The content you need to aspire to can be achieved by following the 6-point creation model presented by Joe Pulizzi, founder of theContent Marketing Institute (CMI) and a pioneer in this field, in his book, “Content, Inc.”:

  • The Sweet Spot: The point where your passion about a particular issue or “customer pain point” intercepts with your skill and expertise in that area.
  • The Content Tilt: This is where you become the expert in a specific content niche, providing valuable information to your customers over a long period of time. This process establishes you and your brand.
  • Building The Base: Decide on how best you build on this. Will your content be audio, visual or textual, or a combination of these? Check out this – the “Content Marketing Playbook” from CMI, which describes 42 (yes, 42) ways to build your customer base. Weirdly enough, type “42” into Google, and 3rd in the result is a Wikipedia page concerned with the very same Douglas Adams (yes, him).
  • Harvesting The Audience: Encourage subscribers and establish a relationship with them, because soon you’ll want them to do something you want.
  • Diversification: Once you have your loyal audience, what platforms can you diversify into that will bring more potential customers?
  • Monetization: Being now in control of an amazing and enthusiastic audience, how do we generate that all-important revenue? Is through just the products and services we offer?
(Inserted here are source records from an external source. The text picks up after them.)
RHEA:34359: a 1,2-diacylglycerol + H2O = a 2-acylglycerol + a carboxylate + H(+)

Left side:
- a 1,2-diacylglycerol [1,2-diglyceride]: CHEBI:49172; formula C5H6O5R2, charge 0; SMILES [1*]C(=O)OCC(CO)OC([2*])=O
- H2O [water]: CHEBI:15377; formula H2O, charge 0; SMILES O
Right side:
- a 2-acylglycerol [2-monoglyceride]: CHEBI:17389; formula C4H7O4R, charge 0; SMILES [1*]C(=O)OC(CO)CO
- a carboxylate [carboxylic acid anion]: CHEBI:29067; formula CO2R, charge -1; SMILES [1*]C(=O)[O-]
- H(+) [hydron]: CHEBI:15378; formula H, charge 1; SMILES [H+]
Reaction SMILES (left to right): [1*]C(=O)OCC(CO)OC([2*])=O.[H]O[H]>>[1*]C(=O)OC(CO)CO.[1*]C(=O)[O-].[H+]
Status: approved, chemically balanced.
General form of 1 reaction(s):
- a 1,2-diacylglycerol + H2O = a 2-acylglycerol + a fatty acid + H(+) (RHEA:78015)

As you can see, this model begins with building your audience first, then selling them your product second. And the model demands your input for the long haul.

 

Brandscaping

Defined as “the creation of mutually beneficial partnerships between brands that help increase demand,” the strategy of “Brandscaping” has been lauded as “a new way of thinking that enables you to leverage content as an asset rather than treating it as an expense.” In his book, “Brandscaping: Unleashing The Power Of Partnerships,” author and highly-rated content marketing specialist, Andrew M. Davis explains that, in the world of the brandscaper, “you forge content relationships, pool your financial and media resources, and share your audience with those who have something to offer. In return, you get access to their audiences too.
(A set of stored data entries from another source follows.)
(+)-Cassythicine
KEGG compound C09389

Properties:
Formula: C19H19NO4
Exact mass: 325.1314
Mol weight: 325.36

Classification:
Phytochemical compounds > Alkaloids > Alkaloids derived from tyrosine > Isoquinoline alkaloids

Cross-references:
CAS: 5890-28-8
PubChem: 11580
ChEBI: 17
KNApSAcK: C00001834
J-GLOBAL: J666.098C
A drug

Properties
* Formula: C122H210N32O22. (C2H4O2)x
* Type: Peptide
* Sequence: Gly Ile Gly Lys Phe Leu Lys Lys Ala Lys Lys Phe Gly Lys Ala Phe Val Lys Ile Leu Lys Lys-NH2

Efficacy
* Antibacterial

This drug is Pexiganan acetate (USAN).
KEGG drug D05448
Also called: Cytolex (TN)

Comment
* bactericidal permeability increasing polypeptide
* Treatment of diabetic foot ulcer infections

Cross-references
* CAS: 172820-23-4
* PubChem: 47207117
Enzyme: zyg-1
Species: Caenorhabditis elegans
Database: iPTMnet
Note: the organism is that of the substrates

Substrates (phosphorylation sites) (1):
- sas-6 (Spindle assembly abnormal protein 6): S123 (RLIMS-P); PMID 20059959
# Pleocytosis
Organism: Homo sapiens
Source: DisGeNet, disease

Members (6):
APC, CSF3R, FLT3, IL1B, KRAS, NRAS
Mammeisin
KEGG compound C09275

## Properties
* Formula: C25H26O5
* Exact mass: 406.1780
* Mol weight: 406.47

## Classification
* Lipids > PK  Polyketides > PK12 Flavonoids > PK1210 Neoflavonoids
* Phytochemical compounds > Others > Others > Neoflavonoids

## Cross-references
* CAS: 18483-64-2
* PubChem: 11466
* ChEBI: 69990
* LIPIDMAPS: LMPK12100002
* KNApSAcK: C00002482
* NIKKAJI: J14.073B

By creating such partnerships with other brands, businesses can access new audiences, and, therefore, potentially new customers.

 

Corporate Gifting

Let’s take the Word-Of-Mouth element one step further. Your customers are actively sharing your product with new potential customers. Why, then, not reward those already loyal customers and followers using Personalized Gifts? As Maya Angelou, U.S. poet, author and civil rights activist, once said, “People will forget what you said. They will forget what you did. But they’ll never forget how you made them feel.” If you can create a feel-good experience as a reward for customer loyalty, that loyalty will repay you again and again and again. And tell the world about it, too.

Using corporate gifts to reward customers represents a fraction of what a full advertising campaign would set your business back. Remember, a full page ad in every local paper is not going to provide a feel-good experience for anyone, but a unique and useful product as a reward for loyalty will. Fact.

 

Go & Change the World…

So, there you have them – your 5 top marketing strategies to ensure small business success. These strategies or cornerstones –word-of-mouth, your core foundation, rock star content, Brandscaping and corporate gifting – should become the core of your market approach.

Marketing Strategies

 

What are your thoughts on these 5 cornerstones of marketing? What strikes you as fundamental to achieving small business success? Please share your comments with us below.

Now, all that’s left to do is go and change the world.